▶ TASK ITEM: For the word "TPLATE", count the lines in the records below that include it and give only that number.

▶ EXERCISE DATA:
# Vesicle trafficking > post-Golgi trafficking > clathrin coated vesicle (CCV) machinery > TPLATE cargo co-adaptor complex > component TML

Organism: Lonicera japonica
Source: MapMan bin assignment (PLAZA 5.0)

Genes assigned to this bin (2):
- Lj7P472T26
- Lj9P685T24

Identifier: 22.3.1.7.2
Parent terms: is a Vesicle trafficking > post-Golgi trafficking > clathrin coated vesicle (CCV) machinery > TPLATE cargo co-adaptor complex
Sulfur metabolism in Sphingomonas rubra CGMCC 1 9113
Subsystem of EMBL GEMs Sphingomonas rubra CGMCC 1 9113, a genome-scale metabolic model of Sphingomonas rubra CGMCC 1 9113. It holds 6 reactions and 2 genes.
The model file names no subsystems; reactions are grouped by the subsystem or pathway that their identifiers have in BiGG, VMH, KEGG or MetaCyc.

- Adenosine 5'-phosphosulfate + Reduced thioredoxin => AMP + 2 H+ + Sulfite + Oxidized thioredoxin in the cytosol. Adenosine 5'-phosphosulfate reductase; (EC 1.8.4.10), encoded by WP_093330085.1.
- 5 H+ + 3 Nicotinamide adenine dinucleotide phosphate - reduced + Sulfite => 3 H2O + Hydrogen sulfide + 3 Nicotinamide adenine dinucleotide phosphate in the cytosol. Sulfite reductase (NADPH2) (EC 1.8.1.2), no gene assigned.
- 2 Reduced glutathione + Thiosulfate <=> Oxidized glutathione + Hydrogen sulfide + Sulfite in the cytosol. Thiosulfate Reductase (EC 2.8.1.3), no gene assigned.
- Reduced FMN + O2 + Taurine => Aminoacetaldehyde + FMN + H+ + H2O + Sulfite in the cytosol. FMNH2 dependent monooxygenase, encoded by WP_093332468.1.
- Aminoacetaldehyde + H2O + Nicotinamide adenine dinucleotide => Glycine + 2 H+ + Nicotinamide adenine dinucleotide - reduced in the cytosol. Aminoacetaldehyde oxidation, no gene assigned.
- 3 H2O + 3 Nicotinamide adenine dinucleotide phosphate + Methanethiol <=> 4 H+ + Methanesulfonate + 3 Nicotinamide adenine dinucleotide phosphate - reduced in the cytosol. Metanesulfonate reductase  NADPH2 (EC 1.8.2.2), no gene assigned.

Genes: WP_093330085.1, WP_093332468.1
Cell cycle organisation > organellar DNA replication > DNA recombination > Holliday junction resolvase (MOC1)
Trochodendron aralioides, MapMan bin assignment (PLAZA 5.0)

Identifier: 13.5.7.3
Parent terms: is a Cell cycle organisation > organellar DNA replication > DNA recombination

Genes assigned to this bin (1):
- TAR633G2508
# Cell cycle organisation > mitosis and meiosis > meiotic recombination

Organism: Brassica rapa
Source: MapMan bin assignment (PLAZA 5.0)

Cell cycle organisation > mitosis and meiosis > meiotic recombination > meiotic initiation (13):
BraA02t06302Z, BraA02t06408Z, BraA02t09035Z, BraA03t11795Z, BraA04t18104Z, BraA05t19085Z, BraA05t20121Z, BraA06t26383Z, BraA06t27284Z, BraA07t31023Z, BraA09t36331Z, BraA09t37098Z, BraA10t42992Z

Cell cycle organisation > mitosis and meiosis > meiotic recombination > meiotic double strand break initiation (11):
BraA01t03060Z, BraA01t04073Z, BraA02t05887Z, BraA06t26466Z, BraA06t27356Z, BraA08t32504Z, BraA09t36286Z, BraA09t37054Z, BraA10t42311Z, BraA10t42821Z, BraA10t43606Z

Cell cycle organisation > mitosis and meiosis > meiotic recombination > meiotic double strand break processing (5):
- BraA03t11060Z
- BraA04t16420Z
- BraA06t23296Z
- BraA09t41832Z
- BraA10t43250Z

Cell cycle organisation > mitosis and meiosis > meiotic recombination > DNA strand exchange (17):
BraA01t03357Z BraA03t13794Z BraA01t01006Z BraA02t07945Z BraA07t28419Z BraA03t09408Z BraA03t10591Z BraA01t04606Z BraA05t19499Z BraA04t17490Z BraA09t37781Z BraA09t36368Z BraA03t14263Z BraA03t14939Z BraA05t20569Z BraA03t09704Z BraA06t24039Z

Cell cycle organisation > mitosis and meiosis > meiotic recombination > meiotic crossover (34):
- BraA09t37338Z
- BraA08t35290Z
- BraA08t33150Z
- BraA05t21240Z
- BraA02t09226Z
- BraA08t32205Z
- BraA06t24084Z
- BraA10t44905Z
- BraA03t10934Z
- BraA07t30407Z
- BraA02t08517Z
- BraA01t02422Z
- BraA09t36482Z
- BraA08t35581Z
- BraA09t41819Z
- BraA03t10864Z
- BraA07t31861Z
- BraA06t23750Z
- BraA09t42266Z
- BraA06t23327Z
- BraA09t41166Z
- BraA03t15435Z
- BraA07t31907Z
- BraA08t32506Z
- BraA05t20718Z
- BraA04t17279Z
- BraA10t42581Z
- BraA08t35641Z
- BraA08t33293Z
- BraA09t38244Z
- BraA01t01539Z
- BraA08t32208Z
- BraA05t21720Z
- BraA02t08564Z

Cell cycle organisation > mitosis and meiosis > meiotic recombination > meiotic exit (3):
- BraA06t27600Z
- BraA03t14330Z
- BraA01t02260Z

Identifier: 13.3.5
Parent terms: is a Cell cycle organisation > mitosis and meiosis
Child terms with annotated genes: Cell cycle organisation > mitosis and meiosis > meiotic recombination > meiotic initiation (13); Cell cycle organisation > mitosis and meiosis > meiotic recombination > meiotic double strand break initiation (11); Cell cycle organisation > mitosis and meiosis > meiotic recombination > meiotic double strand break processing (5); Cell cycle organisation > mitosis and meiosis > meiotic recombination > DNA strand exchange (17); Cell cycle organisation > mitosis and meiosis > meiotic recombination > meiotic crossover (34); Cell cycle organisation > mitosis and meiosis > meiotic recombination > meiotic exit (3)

▶ ANSWER SPACE: 2